Week 5: Storage — Set up SQLite with sqlite-vec for storing embeddings and metadata on desktop. Implement the RAM cache that loads all vectors into memory on first search. Store chat history and conversation records in SQLite alongside embeddings. On mobile, embeddings are generated on demand via the Hugging Face Inference API with no local index maintained.

Week 6: Indexing Pipeline — Add content hash detection so only changed notes are re-embedded. Implement debounced re-indexing triggered 5 seconds after a note is saved. Add background indexing on first run or new device with a progress indicator.

Week 7: Search — Implement Q8 quantization for vectors. Build brute force cosine similarity search against the RAM cache. Implement top-K heap to track only the highest scoring chunks during the scan. Add keyword search using Joplin's built-in full text search via joplin.data.get('search', {query: userQuery}). Implement Reciprocal Rank Fusion to merge vector and keyword results into one ranked list. Add result aggregation by note and metadata extraction for citations.

Week 8: Reranker and Prompt Builder — Integrate ms-marco-MiniLM-L-6-v2 via Transformers.js for reranking the merged results. Build the prompt builder that constructs the final prompt with role instruction, grounding instruction, retrieved note chunks as context and the user question. Implement token budget management — approximately 200 tokens for system prompt, 500 for conversation history, and 2000 for retrieved chunks, with lowest scoring chunks dropped first when the budget is exceeded.

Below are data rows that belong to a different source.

# C1y-C2x:C1z-*:C1x+N1y-C1x+N2y; C1z-C8y:C1y-*:C1x+C2y+C8y-C1x+C8y+C8y; N1y-N2y:*-*:C1x+C1x+C1y-C1x+C1x+C2x; N2x-N4x:*-*:C2y+C8y-C8y+C8y
KEGG reaction class RC03593 (atom-type changes at the reaction centre, the different atoms and the matched atoms)

Substrate-product pairs
- 17-Dehydropreakuammicine / 3,17-Didehydrostemmadenine

Reactions
- 3,17-Didehydrostemmadenine <=> 17-Dehydropreakuammicine + H+ (R13329)

Pathways
- Indole alkaloid biosynthesis (rn00901)
- Metabolic pathways (rn01100)
- Biosynthesis of secondary metabolites (rn01110)

Orthologs
- (19E)-geissoschizine oxidase [EC:1.14.19.80] (K27780)
Compound: 5-Bromoindole
KEGG compound C23195
Also called: 5-Bromo-1H-indole

Properties:
  Formula: C8H6BrN
  Exact mass: 194.9684
  Mol weight: 196.04

Pathways:
  Biosynthesis of various other secondary metabolites (map00997)
  Metabolic pathways (map01100)
  Biosynthesis of secondary metabolites (map01110)

Modules:
  Aetokthonotoxin biosynthesis, tryptophan => aetokthonotoxin (M01073)

Cross-references:
  CAS: 10075-50-0
  PubChem: 530846642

Week 9: LLM Integration — Integrate OpenRouter API for cloud generation with streaming response so answers appear token by token. Integrate Ollama for fully offline generation on desktop. Add the no notes found fallback that offers the user the option to answer from general knowledge.

Week 10: Connecting UI to Backend — Connect all backend logic to the UI components. Citations become clickable with Go to note navigation. SourcesPanel populates from real search results. HistoryPanel saves and loads real conversations from SQLite. @ mention triggers real note search and focuses the conversation on the selected note. IndexStatus shows real indexing progress.

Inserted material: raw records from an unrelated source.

Relations of Homo sapiens KIF21A in Comparative Toxicogenomics Database, through Pathway Commons
This database curates links between chemicals and genes. Its gene-to-gene pairs are inferred by rule, often only because both genes are linked to the same chemical, so the cited papers may not show a direct effect.

KIF21A has its expression controlled by ESR2; FGF2 [PMID 37664457]; NOG [PMID 27188386].
KIF21A has its state changed by ABCB1 [PMID 25728017, 28903495]; ALAD [PMID 16341691, 19515364, 20510440, 28903495, 30025905, 30081045]; ALDH2 [PMID 28212632, 28903495]; BACH1 [PMID 28903495, 36096218]; GCLM [PMID 25728017, 28903495]; GSTT1 [PMID 25728017, 28903495]; HECTD4 [PMID 28212632, 28903495]; MT2A [PMID 22005883, 28903495]; MYL2 [PMID 28212632, 28903495]; SLC11A2 [PMID 25483413, 28903495]; SLC4A7 [PMID 17687451, 28903495]; STIM1 [PMID 24953315, 28903495]; TRPC1 [PMID 24953315, 28903495]; VDR [PMID 19515364, 20692022, 23433214, 28903495].
KIF21A is affected by 17beta-estradiol [PMID 20404318, 31614463]; 2-palmitoylglycerol [PMID 37199045]; FR900359 [PMID 37730182]; acetylsalicylic acid [PMID 11906190]; aflatoxin B1 [PMID 28458013, 30157460]; aristolochic acid A [PMID 33212167]; benzo[a]pyrene [PMID 27901495]; benzo[a]pyrene diol epoxide I [PMID 19150397]; bisphenol A [PMID 27685785]; cadmium atom [PMID 35301059]; caffeine [PMID 35688186]; cisplatin [PMID 27594783]; cobalt dichloride [PMID 19320972]; coumarin [PMID 35688186]; cyclosporin A [PMID 20106945, 25562108]; dorsomorphin [PMID 27188386]; doxorubicin [PMID 29803840]; hydrogen peroxide [PMID 21179406]; ivermectin [PMID 32959892]; lead(0) [PMID 28903495]; methylparaben [PMID 31745603]; perfluorooctane-1-sulfonic acid [PMID 27153767, 37528559]; quercetin [PMID 21632981]; sodium arsenite [PMID 29301061]; trichostatin A [PMID 26272509, 27188386].
KIF21A is affected by triclosan [PMID 30510588].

Week 11: Testing — Write unit tests for chunking, RRF merger, prompt builder and reranker. Write integration tests for the full pipeline on a small note collection. Test mobile fallback path. Test performance on collections of 100, 1000 and 5000 notes. Fix bugs discovered during testing.

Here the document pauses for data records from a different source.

A biochemical reaction

Equation:
N-(5'-Phospho-D-1'-ribulosylformimino)-5-amino-1-(5''-phospho-D-ribosyl)-4-imidazolecarboxamide + L-Glutamine <=> D-erythro-1-(Imidazol-4-yl)glycerol 3-phosphate + 1-(5'-Phosphoribosyl)-5-amino-4-imidazolecarboxamide + L-Glutamate

Compounds:
- L-Glutamate (C00025, C5H9NO4)
- L-Glutamine (C00064, C5H10N2O3)
- D-erythro-1-(Imidazol-4-yl)glycerol 3-phosphate (C04666, C6H11N2O6P)
- 1-(5'-Phosphoribosyl)-5-amino-4-imidazolecarboxamide (C04677, C9H15N4O8P)
- N-(5'-Phospho-D-1'-ribulosylformimino)-5-amino-1-(5''-phospho-D-ribosyl)-4-imidazolecarboxamide (C04916, C15H25N5O15P2)

Substrate-product pairs:
- L-Glutamate / L-Glutamine (RC00010)
- 1-(5'-Phosphoribosyl)-5-amino-4-imidazolecarboxamide / N-(5'-Phospho-D-1'-ribulosylformimino)-5-amino-1-(5''-phospho-D-ribosyl)-4-imidazolecarboxamide (RC01190)
- D-erythro-1-(Imidazol-4-yl)glycerol 3-phosphate / N-(5'-Phospho-D-1'-ribulosylformimino)-5-amino-1-(5''-phospho-D-ribosyl)-4-imidazolecarboxamide (RC01943)

Pathways:
- Histidine metabolism (map00340)
- Metabolic pathways (map01100)
- Biosynthesis of secondary metabolites (map01110)
- Biosynthesis of amino acids (map01230)

Modules:
- Histidine biosynthesis, PRPP => histidine (M00026)

Name of this reaction: 5-[(5-phospho-1-deoxy-D-ribulos-1-ylamino)methylideneamino]-1-(5-phospho-beta-D-ribosyl)imidazole-4-carboxamide D-erythro-1-(imidazol-4-yl)glycerol 3-phosphate-lyase (L-glutamine-hydrolysing; 5-amino-1-(5-phospho-beta-D-ribosyl)imidazole-4-carboxamide-forming)
KEGG reaction R04558

Enzymes:
- imidazole glycerol-phosphate synthase (EC 4.3.2.10)

Orthologs:
- imidazole glycerol-phosphate synthase (HIS7, K01663): budding yeast HIS7; Arabidopsis AT-HF
- imidazole glycerol-phosphate synthase subunit HisF (hisF, K02500): E. coli hisF
- imidazole glycerol-phosphate synthase subunit HisH (hisH, K02501): E. coli hisH

Comment:
- two-step reaction (see R00256+R12152)

Cross-references:
- RHEA: 24796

Week 12: Polish and Documentation — Final bug fixes and performance improvements. Write documentation covering setup, configuration and usage. Final review and submission.

5. Deliverables

  • A fully functional Joplin plugin implementing AI chat with notes using RAG

  • Core chat interface with numbered citations and Go to note navigation

  • Offline support via Ollama with fallback to OpenRouter for cloud generation

  • @ mention support for focusing the chat on specific notes

  • Sources panel showing all notes referenced in a conversation

  • Chat history saved and accessible across sessions

  • Background indexing with progress indicator on first run and new devices

  • No notes found fallback with option to answer from general knowledge

  • Works on both desktop and mobile

  • Unit tests for core pipeline components — chunking, embedding, search and prompt builder

  • Documentation covering setup, configuration and usage

6. Availability

I am available for approximately 30 to 35 hours per week during GSoC. I am based in Nigeria (WAT, UTC+1). During weekdays I can commit more time, around 8 to 10 hours per day when possible, and around 5 hours on weekends. I have university examinations that are expected to fall sometime in June or July. I do not have the exact dates yet but I will communicate with my mentors as soon as the schedule is confirmed so we can plan around it. Outside of the exam period I have no other commitments that would affect my availability.

AI Assistance Disclosure

AI was used to improve the grammar and structure of this proposal. All ideas, design decisions, technical reasoning, and the UI wireframe were developed by me.